In exhibition at Brown, Wampanoag artist draws on tradition to celebrate Indigenous rights

On view at the Granoff Center for the Creative Arts, a belt made of quahog clam shells, deerskin and artificial sinew symbolizes and celebrates a United Nations resolution asserting the rights of Indigenous peoples worldwide.

PROVIDENCE, R.I. [Brown University] — An exhibition at Brown University’s Granoff Center for the Creative Arts draws compelling connections between Native artistry, Indigenous traditions and a 2007 United Nations resolution on global Indigenous peoples’ rights.

The Beads that Bought Manhattan: The United Nations Declaration on the Rights of Indigenous Peoples,” is on view and open to the public in the Granoff Center’s Cohen Gallery through Sunday, Oct. 24. It is presented by the Brown Arts Institute in collaboration with the Native American and Indigenous Studies Initiative.

The exhibition’s focal point is a belt made of deerskin, artificial sinew and wampum — cylindrical beads made from quahog clam shells — that symbolizes and celebrates the United Nations Declaration on the Rights of Indigenous Peoples (UNDRIP), adopted in 2007.
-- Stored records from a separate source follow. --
Organism: Bos taurus
Source: Gene Ontology annotations
Aspect: biological process
Evidence codes: IEA electronic annotation; ISS sequence or structural similarity

Genes annotated directly (2):
- NME1 (non-metastatic cells 1, protein (NM23A) expressed in): involved in, ISS; IEA
- NME2 (NME/NM23 nucleoside diphosphate kinase 2): involved in, IEA

GO term: ITP biosynthetic process
The chemical reactions and pathways resulting in the formation of ITP, inosine triphosphate.
Identifier: GO:0046042
Synonyms: ITP anabolism; ITP biosynthesis; ITP formation; ITP synthesis
Parent terms: is a nucleoside triphosphate biosynthetic process; is a purine ribonucleotide biosynthetic process; is a purine ribonucleoside triphosphate biosynthetic process; is a ITP metabolic process
Organism: Homo sapiens
Source: miEAA, GO Annotations indirect mature

microRNAs (614):
hsa-let-7a-5p, hsa-let-7b-5p, hsa-let-7c-5p, hsa-let-7d-3p, hsa-let-7d-5p, hsa-let-7e-5p, hsa-let-7f-5p, hsa-let-7g-5p, hsa-let-7i-5p, hsa-miR-1-3p, hsa-miR-100-3p, hsa-miR-100-5p, hsa-miR-101-3p, hsa-miR-103a-2-5p, hsa-miR-106a-3p, hsa-miR-106b-5p, hsa-miR-10a-3p, hsa-miR-10a-5p, hsa-miR-10b-5p, hsa-miR-1180-3p, hsa-miR-1197, hsa-miR-1207-5p, hsa-miR-1224-5p, hsa-miR-1225-3p, hsa-miR-1226-3p,
hsa-miR-1227-3p, hsa-miR-1228-3p, hsa-miR-1229-3p, hsa-miR-122b-5p, hsa-miR-1233-5p, hsa-miR-1236-3p, hsa-miR-1238-5p, hsa-miR-124-3p, hsa-miR-1243, hsa-miR-1249-5p, hsa-miR-1252-3p, hsa-miR-1255a, hsa-miR-1255b-5p, hsa-miR-1257, hsa-miR-1258, hsa-miR-125a-3p, hsa-miR-1264, hsa-miR-1266-3p, hsa-miR-1268a, hsa-miR-1268b, hsa-miR-1270, hsa-miR-1271-5p, hsa-miR-1272, hsa-miR-1273h-5p, hsa-miR-1276,
hsa-miR-1277-5p, hsa-miR-128-3p, hsa-miR-1285-3p, hsa-miR-1292-3p, hsa-miR-1303, hsa-miR-130a-3p, hsa-miR-130b-3p, hsa-miR-132-3p, hsa-miR-1321, hsa-miR-133a-3p, hsa-miR-133b, hsa-miR-135a-3p, hsa-miR-139-5p, hsa-miR-140-5p, hsa-miR-143-3p, hsa-miR-144-3p, hsa-miR-145-5p, hsa-miR-146b-5p, hsa-miR-148a-3p, hsa-miR-148b-3p, hsa-miR-149-3p, hsa-miR-149-5p, hsa-miR-152-3p, hsa-miR-155-3p, hsa-miR-155-5p,
hsa-miR-15a-5p, hsa-miR-16-1-3p, hsa-miR-16-2-3p, hsa-miR-16-5p, hsa-miR-17-5p, hsa-miR-181a-2-3p, hsa-miR-181a-5p, hsa-miR-181b-5p, hsa-miR-181c-5p, hsa-miR-181d-3p, hsa-miR-181d-5p, hsa-miR-182-5p, hsa-miR-1827, hsa-miR-183-5p, hsa-miR-184, hsa-miR-185-3p, hsa-miR-185-5p, hsa-miR-186-5p, hsa-miR-18a-3p, hsa-miR-18a-5p, hsa-miR-18b-5p, hsa-miR-1909-3p, hsa-miR-1910-3p, hsa-miR-1913, hsa-miR-1914-3p,
hsa-miR-192-5p, hsa-miR-193a-3p, hsa-miR-193a-5p, hsa-miR-193b-3p, hsa-miR-193b-5p, hsa-miR-195-3p, hsa-miR-196a-3p, hsa-miR-197-3p, hsa-miR-197-5p, hsa-miR-19a-3p, hsa-miR-19b-3p, hsa-miR-203a-3p, hsa-miR-203a-5p, hsa-miR-204-5p, hsa-miR-205-5p, hsa-miR-208a-5p, hsa-miR-208b-5p, hsa-miR-21-5p, hsa-miR-211-3p, hsa-miR-211-5p, hsa-miR-2114-3p, hsa-miR-212-3p, hsa-miR-215-5p, hsa-miR-216a-3p, hsa-miR-222-3p,
hsa-miR-223-3p, hsa-miR-2276-5p, hsa-miR-23b-3p, hsa-miR-2467-3p, hsa-miR-2467-5p, hsa-miR-25-3p, hsa-miR-26a-5p, hsa-miR-26b-5p, hsa-miR-27a-3p, hsa-miR-27b-3p, hsa-miR-28-5p, hsa-miR-297, hsa-miR-29a-3p, hsa-miR-29b-2-5p, hsa-miR-301a-3p, hsa-miR-301b-3p, hsa-miR-302b-5p, hsa-miR-302c-3p, hsa-miR-302d-5p, hsa-miR-3074-5p, hsa-miR-30a-3p, hsa-miR-30a-5p, hsa-miR-30b-3p, hsa-miR-30b-5p, hsa-miR-30c-1-3p,
hsa-miR-30c-2-3p, hsa-miR-30c-5p, hsa-miR-30d-3p, hsa-miR-30d-5p, hsa-miR-30e-3p, hsa-miR-30e-5p, hsa-miR-3117-3p, hsa-miR-3119, hsa-miR-3122, hsa-miR-3124-3p, hsa-miR-3125, hsa-miR-3127-5p, hsa-miR-3140-3p, hsa-miR-3145-5p, hsa-miR-3148, hsa-miR-3150b-3p, hsa-miR-3152-5p, hsa-miR-3156-3p, hsa-miR-3157-5p, hsa-miR-3175, hsa-miR-3176, hsa-miR-3179, hsa-miR-3182, hsa-miR-3185, hsa-miR-3187-3p,
hsa-miR-3187-5p, hsa-miR-3190-3p, hsa-miR-3191-3p, hsa-miR-3192-5p, hsa-miR-3202, hsa-miR-320a-3p, hsa-miR-323b-3p, hsa-miR-324-3p, hsa-miR-328-3p, hsa-miR-329-3p, hsa-miR-329-5p, hsa-miR-331-3p, hsa-miR-335-3p, hsa-miR-335-5p, hsa-miR-337-3p, hsa-miR-339-5p, hsa-miR-340-3p, hsa-miR-342-3p, hsa-miR-34b-3p, hsa-miR-3609, hsa-miR-361-3p, hsa-miR-3612, hsa-miR-3613-3p, hsa-miR-3614-3p, hsa-miR-3614-5p,
hsa-miR-3616-5p, hsa-miR-3619-3p, hsa-miR-362-3p, hsa-miR-3620-3p, hsa-miR-3622b-5p, hsa-miR-3646, hsa-miR-3654, hsa-miR-365a-5p, hsa-miR-365b-5p, hsa-miR-3660, hsa-miR-3666, hsa-miR-3667-3p, hsa-miR-3677-5p, hsa-miR-3681-3p, hsa-miR-3685, hsa-miR-3686, hsa-miR-3689a-3p, hsa-miR-3689b-3p, hsa-miR-3689c, hsa-miR-369-3p, hsa-miR-371a-5p, hsa-miR-371b-5p, hsa-miR-372-5p, hsa-miR-373-5p, hsa-miR-374a-5p,
hsa-miR-374b-5p, hsa-miR-375-3p, hsa-miR-376a-5p, hsa-miR-377-5p, hsa-miR-378a-3p, hsa-miR-378b, hsa-miR-378c, hsa-miR-378d, hsa-miR-378e, hsa-miR-378f, hsa-miR-378h, hsa-miR-378i, hsa-miR-379-3p, hsa-miR-380-3p, hsa-miR-380-5p, hsa-miR-382-5p, hsa-miR-383-3p, hsa-miR-383-5p, hsa-miR-3910, hsa-miR-3913-5p, hsa-miR-3915, hsa-miR-3916, hsa-miR-3918, hsa-miR-3922-3p, hsa-miR-3925-5p,
hsa-miR-3927-3p, hsa-miR-3928-3p, hsa-miR-3928-5p, hsa-miR-3929, hsa-miR-3934-5p, hsa-miR-3941, hsa-miR-3942-3p, hsa-miR-3943, hsa-miR-3944-5p, hsa-miR-3977, hsa-miR-3978, hsa-miR-411-3p, hsa-miR-411-5p, hsa-miR-412-3p, hsa-miR-422a, hsa-miR-423-5p, hsa-miR-4252, hsa-miR-4257, hsa-miR-4261, hsa-miR-4264, hsa-miR-4268, hsa-miR-4270, hsa-miR-4284, hsa-miR-4286, hsa-miR-4287,
hsa-miR-4290, hsa-miR-4294, hsa-miR-4295, hsa-miR-4297, hsa-miR-4301, hsa-miR-4306, hsa-miR-4307, hsa-miR-4311, hsa-miR-4313, hsa-miR-432-3p, hsa-miR-4328, hsa-miR-433-3p, hsa-miR-4421, hsa-miR-4434, hsa-miR-4435, hsa-miR-4441, hsa-miR-4445-3p, hsa-miR-4446-5p, hsa-miR-4451, hsa-miR-4452, hsa-miR-4458, hsa-miR-4464, hsa-miR-4470, hsa-miR-4471, hsa-miR-4473,
hsa-miR-4475, hsa-miR-4478, hsa-miR-4486, hsa-miR-4495, hsa-miR-4496, hsa-miR-4500, hsa-miR-4504, hsa-miR-450a-1-3p, hsa-miR-450b-3p, hsa-miR-4516, hsa-miR-4526, hsa-miR-4531, hsa-miR-4537, hsa-miR-454-3p, hsa-miR-454-5p, hsa-miR-455-3p, hsa-miR-4633-5p, hsa-miR-4637, hsa-miR-4638-3p, hsa-miR-4644, hsa-miR-4645-3p, hsa-miR-4649-3p, hsa-miR-4655-5p, hsa-miR-4662a-5p, hsa-miR-4671-3p,
hsa-miR-4684-5p, hsa-miR-4685-3p, hsa-miR-4685-5p, hsa-miR-4687-3p, hsa-miR-4689, hsa-miR-4690-3p, hsa-miR-4695-3p, hsa-miR-4699-5p, hsa-miR-4701-5p, hsa-miR-4708-5p, hsa-miR-4709-3p, hsa-miR-4714-3p, hsa-miR-4715-5p, hsa-miR-4716-5p, hsa-miR-4719, hsa-miR-4720-3p, hsa-miR-4720-5p, hsa-miR-4722-3p, hsa-miR-4722-5p, hsa-miR-4726-3p, hsa-miR-4728-5p, hsa-miR-4731-3p, hsa-miR-4733-3p, hsa-miR-4735-3p, hsa-miR-4739,
hsa-miR-4747-5p, hsa-miR-4748, hsa-miR-4753-3p, hsa-miR-4755-3p, hsa-miR-4755-5p, hsa-miR-4756-5p, hsa-miR-4758-5p, hsa-miR-4760-5p, hsa-miR-4761-5p, hsa-miR-4763-3p, hsa-miR-4763-5p, hsa-miR-4766-5p, hsa-miR-4768-5p, hsa-miR-4769-3p, hsa-miR-4770, hsa-miR-4773, hsa-miR-4774-3p, hsa-miR-4775, hsa-miR-4781-3p, hsa-miR-4784, hsa-miR-4793-3p, hsa-miR-4795-5p, hsa-miR-4796-3p, hsa-miR-4797-3p, hsa-miR-4797-5p,
hsa-miR-4799-5p, hsa-miR-4801, hsa-miR-483-3p, hsa-miR-483-5p, hsa-miR-484, hsa-miR-485-5p, hsa-miR-486-3p, hsa-miR-494-3p, hsa-miR-495-5p, hsa-miR-498-5p, hsa-miR-5000-5p, hsa-miR-5002-5p, hsa-miR-5003-5p, hsa-miR-5006-3p, hsa-miR-5006-5p, hsa-miR-500b-3p, hsa-miR-501-5p, hsa-miR-506-3p, hsa-miR-506-5p, hsa-miR-507, hsa-miR-508-5p, hsa-miR-5089-5p, hsa-miR-509-3p, hsa-miR-510-3p, hsa-miR-512-3p,
hsa-miR-513a-5p, hsa-miR-5189-5p, hsa-miR-518b, hsa-miR-518f-3p, hsa-miR-5190, hsa-miR-5193, hsa-miR-5194, hsa-miR-5196-5p, hsa-miR-520f-3p, hsa-miR-532-3p, hsa-miR-532-5p, hsa-miR-541-5p, hsa-miR-545-5p, hsa-miR-548a-3p, hsa-miR-548aa, hsa-miR-548ah-5p, hsa-miR-548al, hsa-miR-548an, hsa-miR-548ap-3p, hsa-miR-548ar-3p, hsa-miR-548at-5p, hsa-miR-548av-3p, hsa-miR-548az-3p, hsa-miR-548az-5p, hsa-miR-548c-3p,
hsa-miR-548e-3p, hsa-miR-548f-3p, hsa-miR-548g-3p, hsa-miR-548l, hsa-miR-548s, hsa-miR-548t-3p, hsa-miR-548t-5p, hsa-miR-550b-2-5p, hsa-miR-550b-3p, hsa-miR-551b-5p, hsa-miR-557, hsa-miR-5571-5p, hsa-miR-5579-5p, hsa-miR-5581-5p, hsa-miR-5582-3p, hsa-miR-5589-3p, hsa-miR-561-5p, hsa-miR-563, hsa-miR-567, hsa-miR-5685, hsa-miR-5692a, hsa-miR-5692b, hsa-miR-5692c, hsa-miR-5699-3p, hsa-miR-5703,
hsa-miR-5705, hsa-miR-573, hsa-miR-580-3p, hsa-miR-581, hsa-miR-583, hsa-miR-584-5p, hsa-miR-585-3p, hsa-miR-587, hsa-miR-588, hsa-miR-593-3p, hsa-miR-603, hsa-miR-6077, hsa-miR-6083, hsa-miR-6086, hsa-miR-6088, hsa-miR-6089, hsa-miR-612, hsa-miR-615-3p, hsa-miR-616-3p, hsa-miR-616-5p, hsa-miR-623, hsa-miR-624-3p, hsa-miR-625-3p, hsa-miR-625-5p, hsa-miR-636,
hsa-miR-642a-5p, hsa-miR-642b-5p, hsa-miR-647, hsa-miR-6499-3p, hsa-miR-650, hsa-miR-6500-3p, hsa-miR-6507-5p, hsa-miR-651-3p, hsa-miR-6510-5p, hsa-miR-6511a-5p, hsa-miR-6511b-5p, hsa-miR-6512-3p, hsa-miR-6513-5p, hsa-miR-6515-5p, hsa-miR-6516-5p, hsa-miR-653-5p, hsa-miR-656-3p, hsa-miR-659-3p, hsa-miR-661, hsa-miR-665, hsa-miR-6715a-3p, hsa-miR-6719-3p, hsa-miR-6720-5p, hsa-miR-6721-5p, hsa-miR-6722-3p,
hsa-miR-6727-3p, hsa-miR-6728-5p, hsa-miR-6730-3p, hsa-miR-6731-5p, hsa-miR-6732-3p, hsa-miR-6732-5p, hsa-miR-6734-3p, hsa-miR-6736-3p, hsa-miR-6738-5p, hsa-miR-6740-5p, hsa-miR-6744-5p, hsa-miR-6748-3p, hsa-miR-6750-5p, hsa-miR-6754-3p, hsa-miR-6754-5p, hsa-miR-6771-3p, hsa-miR-6777-3p, hsa-miR-6778-5p, hsa-miR-6779-5p, hsa-miR-6780a-5p, hsa-miR-6782-3p, hsa-miR-6782-5p, hsa-miR-6785-5p, hsa-miR-6787-3p, hsa-miR-6788-5p,
hsa-miR-6791-3p, hsa-miR-6795-3p, hsa-miR-6797-5p, hsa-miR-6798-5p, hsa-miR-6799-5p, hsa-miR-6803-3p, hsa-miR-6805-5p, hsa-miR-6806-3p, hsa-miR-6807-5p, hsa-miR-6808-5p, hsa-miR-6809-3p, hsa-miR-6809-5p, hsa-miR-6811-5p, hsa-miR-6817-5p, hsa-miR-6818-3p, hsa-miR-6818-5p, hsa-miR-6822-5p, hsa-miR-6823-3p, hsa-miR-6827-3p, hsa-miR-6827-5p, hsa-miR-6829-3p, hsa-miR-6829-5p, hsa-miR-6830-3p, hsa-miR-6830-5p, hsa-miR-6831-5p,
hsa-miR-6832-3p, hsa-miR-6832-5p, hsa-miR-6833-3p, hsa-miR-6837-3p, hsa-miR-6837-5p, hsa-miR-6840-3p, hsa-miR-6842-3p, hsa-miR-6846-5p, hsa-miR-6848-5p, hsa-miR-6849-3p, hsa-miR-6858-5p, hsa-miR-6859-5p, hsa-miR-6860, hsa-miR-6864-5p, hsa-miR-6868-3p, hsa-miR-6881-3p, hsa-miR-6882-3p, hsa-miR-6882-5p, hsa-miR-6883-3p, hsa-miR-6883-5p, hsa-miR-6884-5p, hsa-miR-6892-3p, hsa-miR-6893-5p, hsa-miR-6894-3p, hsa-miR-6895-3p,
hsa-miR-7-5p, hsa-miR-7106-5p, hsa-miR-7113-5p, hsa-miR-7152-3p, hsa-miR-7152-5p, hsa-miR-7159-3p, hsa-miR-7160-5p, hsa-miR-7515, hsa-miR-759, hsa-miR-764, hsa-miR-766-3p, hsa-miR-769-3p, hsa-miR-7703, hsa-miR-7847-3p, hsa-miR-7852-3p, hsa-miR-7974, hsa-miR-7977, hsa-miR-8059, hsa-miR-8061, hsa-miR-8062, hsa-miR-8066, hsa-miR-8070, hsa-miR-8085, hsa-miR-8485, hsa-miR-875-3p,
hsa-miR-877-3p, hsa-miR-887-5p, hsa-miR-891b, hsa-miR-892b, hsa-miR-92a-3p, hsa-miR-93-3p, hsa-miR-93-5p, hsa-miR-939-3p, hsa-miR-940, hsa-miR-942-5p, hsa-miR-95-5p, hsa-miR-9500, hsa-miR-96-5p, hsa-miR-98-5p

microRNA set: cellular response to cAMP (GO:0071320)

One of the belt’s creators, Hartman Deetz, said making wampum is more than an art form. It’s also a symbol of his identity and ancestral history. 

“I was about 8 or 9 years old when my grandfather first took me out to dig clams,” Deetz said. “This was a part of my summers, a part of my cultural heritage, gathering clams along the same banks as my ancestors had for thousands of years. Now, decades later, another part of my cultural heritage has come from the hard-shell quahog clam: the art of wampum.”

Deetz, a member of the Mashpee Wampanoag Tribe based in Southeastern Massachusetts, said his ancestors once used wampum as a form of currency, trading intricate shell jewelry, clothing and accessories with nearby tribes and European settlers. They would often create belts made of wampum, sinew and deerskin to symbolize inter-tribal pacts to maintain peace or share stewardship of the land.

Deetz has followed in his ancestors’ footsteps by creating a wampum belt that features 46 beads to represent UNDRIP’s 46 articles, framing the declaration as a modern-day “treaty” between nations. He created the belt alongside several Indigenous apprentices in the Northeast and Michelle Cook, an Indigenous human rights lawyer and member of the Diné tribe.

Cook and Deetz also worked together to create informational panels for the exhibition that provide background on UNDRIP, wampum and Deetz himself.

Cook said Deetz’s wampum belt helps draw attention to Indigenous peoples’ ongoing fight for equal rights in the U.S. and abroad.

“Indigenous peoples in the U.S. are still unable to say no to development and extraction projects that occur within the traditional and ancestral territories they use and occupy,” Cook said. “We need to pressure decision-makers and financial institutions to make real their human rights rhetoric and protect the human rights and cultural survival of Indigenous peoples.”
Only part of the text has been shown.